KOMPAS.com - Tahun 1877 silam, seorang sejarawan seni Jerman bernama Friedrich Klopfleisch menemukan kerangka purba yang dikubur di sebuah makam mewah dari tahun 1940 Sebelum Masehi (SM).
Saat itu, hanya sedikit hal yang diketahui tentang kehidupan dan identitas kerangka dari Zaman Perunggu tersebut. Tapi, baru-baru ini, pemeriksaan terhadap tulang-tulang tersebut mengungkapkan setidaknya satu informasi baru.
Informasi terbaru itu adalah ada yang benar-benar tidak menyukai kerangka itu semasa hidupnya.
Setelah ditemukan oleh Klopfleich, para arkeolog sangat tertarik dengan isi kuburan di distrik Leubingen, negara bagian timur Jerman.
Di makam kuno itu terdapat pin jepit terbuat dari emas, pisau belati, kapak, beberapa bilah perunggu, landasan batu, serta pot dari tanah liat.
Menurut para arkeolog, tidak ada seorang pun yang akan mengubur benda-benda itu bersama mayat tanpa alasan kuat. Benda-benda tersebut menandakan bahwa kerangka itu adalah pemengang kekuasaan.
Baca juga: Ahli Temukan Kerangka Suku Maya Berusia 7.000 Tahun di Goa Meksiko
Anehnya, para arkeolog menemukan tulang lengan anak kecil tergeletak di dekatnya. Seolah, tubuh kecil itu pernah terbaring di pangkuannya.

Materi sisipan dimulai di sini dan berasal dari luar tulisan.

Pathway: O-Antigen nucleotide sugar biosynthesis - Spirosoma foliorum
KEGG pathway sfol00541
Organism: Spirosoma foliorum (Prokaryotes > Bacteria > Bacteroidota > Spirosoma)
Class: Metabolism > Glycan biosynthesis and metabolism

## ADP-LDmanHep biosynthesis, sedoheptulose-7P => ADP-LDmanHep (module M00064, complete in this genome)
(1) Sedoheptulose 7-phosphate <=> D-glycero-beta-D-manno-Heptose 7-phosphate (R05645, EC 5.3.1.28). Catalysed by D-sedoheptulose 7-phosphate isomerase: H3H32_14190, lpcA (H3H32_32845).
(2) D-glycero-beta-D-manno-Heptose 7-phosphate => D-glycero-beta-D-manno-Heptose 1,7-bisphosphate. ATP + D-glycero-beta-D-manno-Heptose 7-phosphate <=> ADP + D-glycero-beta-D-manno-Heptose 1,7-bisphosphate (R05646, EC 2.7.1.167). Catalysed by D-glycero-beta-D-manno-heptose-7-phosphate kinase: H3H32_35015.
(3) D-glycero-beta-D-manno-Heptose 1,7-bisphosphate => D-glycero-beta-D-manno-Heptose 1-phosphate. D-glycero-beta-D-manno-Heptose 1,7-bisphosphate + H2O <=> D-glycero-beta-D-manno-Heptose 1-phosphate + Orthophosphate (R05647, EC 3.1.3.82). Catalysed by D-glycero-D-manno-heptose 1,7-bisphosphate phosphatase: H3H32_30235.
(4) D-glycero-beta-D-manno-Heptose 1-phosphate => ADP-D-glycero-beta-D-manno-heptose. ATP + D-glycero-beta-D-manno-Heptose 1-phosphate <=> Diphosphate + ADP-D-glycero-beta-D-manno-heptose (R05644, EC 2.7.7.70). Catalysed by D-glycero-beta-D-manno-heptose 1-phosphate adenylyltransferase: rfaE2 (H3H32_22940).
(5) ADP-D-glycero-beta-D-manno-heptose <=> ADP-L-glycero-beta-D-manno-heptose (R05176, EC 5.1.3.20). Catalysed by ADP-L-glycero-D-manno-heptose 6-epimerase: rfaD (H3H32_23485).

## CMP-KDO biosynthesis, ribulose-5P => CMP-KDO (module M00063, complete in this genome)
(1) D-Ribulose 5-phosphate <=> D-Arabinose 5-phosphate. D-Arabinose 5-phosphate <=> D-Ribulose 5-phosphate (R01530, EC 5.3.1.13). Catalysed by arabinose-5-phosphate isomerase: H3H32_33815.
(2) D-Arabinose 5-phosphate => 3-Deoxy-D-manno-octulosonate 8-phosphate. 3-Deoxy-D-manno-octulosonate 8-phosphate + Orthophosphate <=> Phosphoenolpyruvate + D-Arabinose 5-phosphate + H2O (R03254, EC 2.5.1.55). Catalysed by 2-dehydro-3-deoxyphosphooctonate aldolase (KDO 8-P synthase): kdsA (H3H32_15145).
(3) 3-Deoxy-D-manno-octulosonate 8-phosphate => 3-Deoxy-D-manno-octulosonate. 3-Deoxy-D-manno-octulosonate 8-phosphate + H2O <=> 3-Deoxy-D-manno-octulosonate + Orthophosphate (R03350, EC 3.1.3.45). Catalysed by 3-deoxy-D-manno-octulosonate 8-phosphate phosphatase (KDO 8-P phosphatase): H3H32_15140, H3H32_33255.
(4) 3-Deoxy-D-manno-octulosonate => CMP-3-deoxy-D-manno-octulosonate. CTP + 3-Deoxy-D-manno-octulosonate <=> Diphosphate + CMP-3-deoxy-D-manno-octulosonate (R03351, EC 2.7.7.38). Catalysed by 3-deoxy-manno-octulosonate cytidylyltransferase (CMP-KDO synthetase): kdsB (H3H32_15135).

## dTDP-L-Rha biosynthesis, Glc-1P => dTDP-L-Rha (module M00793, complete in this genome)
(1) D-Glucose 1-phosphate => dTDP-glucose. dTTP + D-Glucose 1-phosphate <=> Diphosphate + dTDP-glucose (R02328, EC 2.7.7.24). Catalysed by glucose-1-phosphate thymidylyltransferase: rfbA (H3H32_32895).
(2) dTDP-glucose => dTDP-4-oxo-6-deoxy-D-glucose. dTDP-glucose <=> dTDP-4-oxo-6-deoxy-D-glucose + H2O (R06513, EC 4.2.1.46). Catalysed by dTDP-glucose 4,6-dehydratase: H3H32_23500, rfbB (H3H32_32900).
(3) dTDP-4-oxo-6-deoxy-D-glucose <=> dTDP-4-dehydro-beta-L-rhamnose (R06514, EC 5.1.3.13). Catalysed by dTDP-4-dehydrorhamnose 3,5-epimerase: rfbC (H3H32_20905).
(4) dTDP-4-dehydro-beta-L-rhamnose => dTDP-L-rhamnose. dTDP-L-rhamnose + NADP+ <=> dTDP-4-dehydro-beta-L-rhamnose + NADPH + H+ (R02777, EC 1.1.1.133). Catalysed by dTDP-4-dehydrorhamnose reductase: H3H32_28125.

## GDP-L-Fuc biosynthesis, GDP-Man => GDP-L-Fuc (module M01016, complete in this genome)
(1) GDP-mannose => GDP-4-dehydro-6-deoxy-D-mannose. GDP-mannose <=> GDP-4-dehydro-6-deoxy-D-mannose + H2O (R00888, EC 4.2.1.47). Catalysed by GDPmannose 4,6-dehydratase: H3H32_28535, gmd (H3H32_29570).
(2) GDP-4-dehydro-6-deoxy-D-mannose => GDP-L-fucose. GDP-L-fucose + NADP+ <=> GDP-4-dehydro-6-deoxy-D-mannose + NADPH + H+ (R05692, EC 1.1.1.271). Catalysed by GDP-L-fucose synthase: H3H32_32250.

## GDP-DDmanHep biosynthesis, sedoheptulose-7P => GDP-DDmanHep (module M01028, partly present)
(1) Sedoheptulose 7-phosphate <=> D-glycero-alpha-D-manno-Heptose 7-phosphate (R09769, EC 5.3.1.28). Catalysed by D-sedoheptulose 7-phosphate isomerase: H3H32_14190, lpcA.
(2) D-glycero-alpha-D-manno-Heptose 7-phosphate => D-glycero-alpha-D-manno-Heptose 1,7-bisphosphate. D-glycero-alpha-D-manno-Heptose 7-phosphate + ATP <=> D-glycero-alpha-D-manno-Heptose 1,7-bisphosphate + ADP (R09770, EC 2.7.1.168). Catalysed by D-glycero-alpha-D-manno-heptose-7-phosphate kinase: H3H32_00445.
(3) D-glycero-alpha-D-manno-Heptose 1,7-bisphosphate => D-glycero-alpha-D-manno-Heptose 1-phosphate. D-glycero-alpha-D-manno-Heptose 1,7-bisphosphate + H2O <=> D-glycero-alpha-D-manno-Heptose 1-phosphate + Orthophosphate (R09771, EC 3.1.3.83). Catalysed by D-glycero-D-manno-heptose 1,7-bisphosphate phosphatase: H3H32_30235.
(4) D-glycero-alpha-D-manno-Heptose 1-phosphate => GDP-D-glycero-alpha-D-manno-heptose. Reaction R09772. No gene of this genome is placed on this step.

## UDP-GalNAcA biosynthesis, UDP-GlcNAc => UDP-GalNAcA (module M01036, partly present)
(1) UDP-N-acetyl-alpha-D-glucosamine => UDP-N-acetyl-2-amino-2-deoxy-D-glucuronate. UDP-N-acetyl-alpha-D-glucosamine + 2 NAD+ + H2O <=> UDP-N-acetyl-2-amino-2-deoxy-D-glucuronate + 2 NADH + 2 H+ (R00421, EC 1.1.1.136). Catalysed by UDP-N-acetyl-D-glucosamine/UDP-N-acetyl-D-galactosamine dehydrogenase: H3H32_26330.
(2) UDP-N-acetyl-2-amino-2-deoxy-D-glucuronate <=> UDP-N-acetyl-D-galactosaminuronic acid. Reaction R08706. No gene of this genome is placed on this step.
(3) From the substrate of step 1: UDP-N-acetyl-alpha-D-glucosamine => UDP-N-acetyl-D-galactosamine. Reaction R00418. No gene of this genome is placed on this step.
(4) UDP-N-acetyl-D-galactosamine => UDP-N-acetyl-D-galactosaminuronic acid. UDP-N-acetyl-D-galactosamine + 2 NAD+ + H2O <=> UDP-N-acetyl-D-galactosaminuronic acid + 2 NADH + 2 H+ (R06894, EC 1.1.1.-). Catalysed by UDP-N-acetyl-D-glucosamine/UDP-N-acetyl-D-galactosamine dehydrogenase: H3H32_26330.

## Further reactions
* UDP-N-acetyl-alpha-D-glucosamine => UDP-2-acetamido-2,6-dideoxy-beta-L-arabino-hexos-4-ulose. UDP-N-acetyl-alpha-D-glucosamine <=> UDP-2-acetamido-2,6-dideoxy-beta-L-arabino-hexos-4-ulose + H2O (R09697, EC 4.2.1.115). Catalysed by UDP-N-acetylglucosamine 4,6-dehydratase: pseB (H3H32_22210).
* UDP-glucose => UDP-glucuronate. UDP-glucose + H2O + 2 NAD+ <=> UDP-glucuronate + 2 NADH + 2 H+ (R00286, EC 1.1.1.22). Catalysed by UDPglucose 6-dehydrogenase: H3H32_23505.
* Pseudaminic acid => CMP-pseudaminic acid. Pseudaminic acid + CTP <=> CMP-pseudaminic acid + Diphosphate (R09843, EC 2.7.7.81). Catalysed by pseudaminic acid cytidylyltransferase: pseF (H3H32_22220).
* CDP-3,6-dideoxy-D-glucose <=> CDP-3,6-dideoxy-D-mannose (R04266, EC 5.1.3.10). Catalysed by CDP-paratose 2-epimerase: H3H32_19510, H3H32_31630.
* UDP-N-acetyl-alpha-D-glucosamine <=> UDP-N-acetyl-D-mannosamine (R00420, EC 5.1.3.14). Catalysed by UDP-N-acetylglucosamine 2-epimerase (non-hydrolysing): wecB (H3H32_26300).
* D-Mannose 1-phosphate <=> GDP-mannose. GTP + D-Mannose 1-phosphate <=> Diphosphate + GDP-mannose (R00885, EC 2.7.7.13). Catalysed by mannose-1-phosphate guanylyltransferase: H3H32_31565.
* D-Glucose 1-phosphate <=> UDP-glucose. UTP + D-Glucose 1-phosphate <=> Diphosphate + UDP-glucose (R00289, EC 2.7.7.9). Catalysed by UTP--glucose-1-phosphate uridylyltransferase: galU (H3H32_00450), H3H32_02810.

## Modules complete in this genome
* CMP-KDO biosynthesis, ribulose-5P => CMP-KDO (M00063)
* ADP-LDmanHep biosynthesis, sedoheptulose-7P => ADP-LDmanHep (M00064)
* dTDP-L-Rha biosynthesis, Glc-1P => dTDP-L-Rha (M00793)
* GDP-L-Fuc biosynthesis, GDP-Man => GDP-L-Fuc (M01016)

Hasil analisis kerangka tersebut memberitahu bahwa ia adalah seorang pria tua. Ini diketahui dari tanda-tanda gigi yang aus dan asam urat.

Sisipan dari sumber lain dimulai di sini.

# Protein biosynthesis > ribosome biogenesis > rRNA biosynthesis > ITS2 rRNA removal

Organism: Helianthus annuus
Source: MapMan bin assignment (PLAZA 5.0)

Protein biosynthesis > ribosome biogenesis > rRNA biosynthesis > ITS2 rRNA removal > pre-rRNA cleavage factor (LAS1) (1):
HanXRQChr14g0432261

Protein biosynthesis > ribosome biogenesis > rRNA biosynthesis > ITS2 rRNA removal > polynucleotide kinase (GRC3) (2):
- HanXRQChr02g0045331
- HanXRQChr16g0516751

Protein biosynthesis > ribosome biogenesis > rRNA biosynthesis > ITS2 rRNA removal > rRNA processing factor (APUM24) (1):
- HanXRQChr03g0085471

Identifier: 17.1.1.9
Parent terms: is a Protein biosynthesis > ribosome biogenesis > rRNA biosynthesis
Child terms with annotated genes: Protein biosynthesis > ribosome biogenesis > rRNA biosynthesis > ITS2 rRNA removal > pre-rRNA cleavage factor (LAS1) (1); Protein biosynthesis > ribosome biogenesis > rRNA biosynthesis > ITS2 rRNA removal > polynucleotide kinase (GRC3) (2); Protein biosynthesis > ribosome biogenesis > rRNA biosynthesis > ITS2 rRNA removal > rRNA processing factor (APUM24) (1)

Pada 2012, antropolog mencari cedera yang bisa menjelaskan kematian pria kaya itu. Sayangnya, mereka tidak menemukan apapun yang bisa dijadikan kesimpulan.
Namun, hasil tersebut tidak memuaskan sejarawan Kai Michael dan arkeolog Harald Meller.
"Lagi pula, tulang-tulang itu adalah satu-satunya sisa manusia di sekitar cakram langit," ungkap Meller dikutip dari Science Alert, Jumat (21/12/2018).
Cakram langit adalah lempeng berusia 3.600 tahun yang terdiri dari permukaan platina biru-hijau dihiasi dengan simbol astronomi berwarna emas. Benda ini ditemukan oleh penjarah hampir 20 tahun lalu di dekat kota Nebra.
Masih jadi perdebatan apa kegunaan dari lempengan ini. Tapi dari tanda-tandanya menunjukkan kemungkinan digunakan untuk menghitung solstices atau titik balik matahari.
Menurut Michael dan Meller, langkah logis untuk mempelajari cakram langit itu adalah mempelajari tentang tokoh lokal kaya tadi.
"Pada akhirnya kita berurusan dengan satu-satunya sisa yang diketahui dari seseorang yang langusng terkait dengan cakram langit Nebra," kata Michael.